--- Source data Enclosed Below ---

One subsystem of 2702.166 (emmamglass/bacterialvaginosis_interactions), a genome-scale metabolic model of Gardnerella vaginalis: 15 reactions and 15 genes.
The model file names no subsystems; reactions are grouped by the subsystem or pathway that their identifiers have in BiGG, VMH, KEGG or MetaCyc.

- NADP + Shikimate ⇌ NADPH + 3-Dehydroshikimate + H+ in the cytosol. Shikimate 5-Dehydrogenase (EC 1.1.1.25, 1.1.1.282), encoded by gvg:HMPREF0421_20764 or ptp:RCA23_c30470.
- 5-Dehydroquinate ⇌ H2O + 3-Dehydroshikimate in the cytosol. 3-DEHYDROQUINATE-DEHYDRATASE-RXN (EC 4.2.1.10), encoded by gvh:HMPREF9231_0451.
- Pretyrosine + H+ → L-Phenylalanine + H2O + CO2 in the cytosol. L-Arogenate hydro-lyase (decarboxylating) (EC 4.2.1.51, 4.2.1.91), encoded by gvg:HMPREF0421_21122 or exm:U719_06275 or bbay:A4V04_08065 or vbr:A6E01_16510.
- Phosphoenolpyruvate + D-Erythrose4-phosphate + H2O → DAHP + Phosphate in the cytosol. Dahpsyn-Rxn.N (EC 2.5.1.54, 4.1.2.15), encoded by gvh:HMPREF9231_1207.
- DAHP → 5-Dehydroquinate + Phosphate in the cytosol. 3-Dehydroquinate-Synthase-Rxn.D (EC 4.2.3.4), encoded by gvg:HMPREF0421_21086.
- ATP + Shikimate ⇌ 3-phosphoshikimate + ADP + H+ in the cytosol. ATP:shikimate 3-phosphotransferase (EC 2.7.1.71), encoded by gvg:HMPREF0421_21086.
- Phosphoenolpyruvate + 3-phosphoshikimate → Phosphate + 5-O--1-Carboxyvinyl-3-phosphoshikimate in the cytosol. 3-Phosphoshikimate 1-Carboxyvinyltransferase (EC 2.5.1.19), encoded by gvh:HMPREF9231_0977.
- 5-O--1-Carboxyvinyl-3-phosphoshikimate → Phosphate + Chorismate in the cytosol. Chorismate Synthase (EC 4.2.3.5), encoded by gvh:HMPREF9231_0449.
- Chorismate → Prephenate in the cytosol. Chorismate Mutase (EC 5.4.99.5), encoded by jar:G7057_06415 or gvg:HMPREF0421_21122 or gvh:HMPREF9231_1339.
- H+ + Prephenate → Phenylpyruvate + H2O + CO2 in the cytosol. Prephenate Dehydratase (EC 4.2.1.51, 4.2.1.91), encoded by gvg:HMPREF0421_21122 or exm:U719_06275 or bbay:A4V04_08065 or vbr:A6E01_16510.
- NAD + Prephenate → NADH + CO2 + p-hydroxyphenylpyruvate in the cytosol. Prephenate Dehydrogenase (EC 1.3.1.12), encoded by gvg:HMPREF0421_21121.
- Chorismate + NH3 → H2O + Pyruvate + H+ + Anthranilate in the cytosol. Chorismate Pyruvate-Lyase (Amino-Accepting; Anthranilate-Forming) (EC 4.1.3.27), no gene assigned.
- Anthranilate + PRPP → N-5-phosphoribosyl-anthranilate + PPi + H+ in the cytosol. ANPRT (EC 2.4.2.18), encoded by daa:AKL17_1428.
- N-5-phosphoribosyl-anthranilate ⇌ 1-(2-carboxyphenylamino)-1-deoxyribulose 5-phosphate in the cytosol. N-(5-Phospho-beta-D-ribosyl)anthranilate ketol-isomerase (EC 5.3.1.24), no gene assigned.
- 1-(2-carboxyphenylamino)-1-deoxyribulose 5-phosphate + H+ → Indoleglycerol phosphate + H2O + CO2 in the cytosol. 1-(2-Carboxyphenylamino)-1-Deoxy-D-Ribulose-5-Phosphate Carboxy-Lyase(Cyclizing) (EC 4.1.1.48), no gene assigned.

Genes: gvg:HMPREF0421_20764, ptp:RCA23_c30470, jar:G7057_06415, gvg:HMPREF0421_21122, gvh:HMPREF9231_1339, exm:U719_06275, bbay:A4V04_08065, vbr:A6E01_16510, gvh:HMPREF9231_1207, gvg:HMPREF0421_21086, gvh:HMPREF9231_0451, daa:AKL17_1428, gvh:HMPREF9231_0449, gvg:HMPREF0421_21121, gvh:HMPREF9231_0977

Subsystem: Phenylalanine, tyrosine and tryptophan biosynthesis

--- End of Enclosed Source data ---

• [Problem description] Could you count the lines of the listing above that hold the word "carboxyphenylamino" and give only the total?

• [Expected answer] 2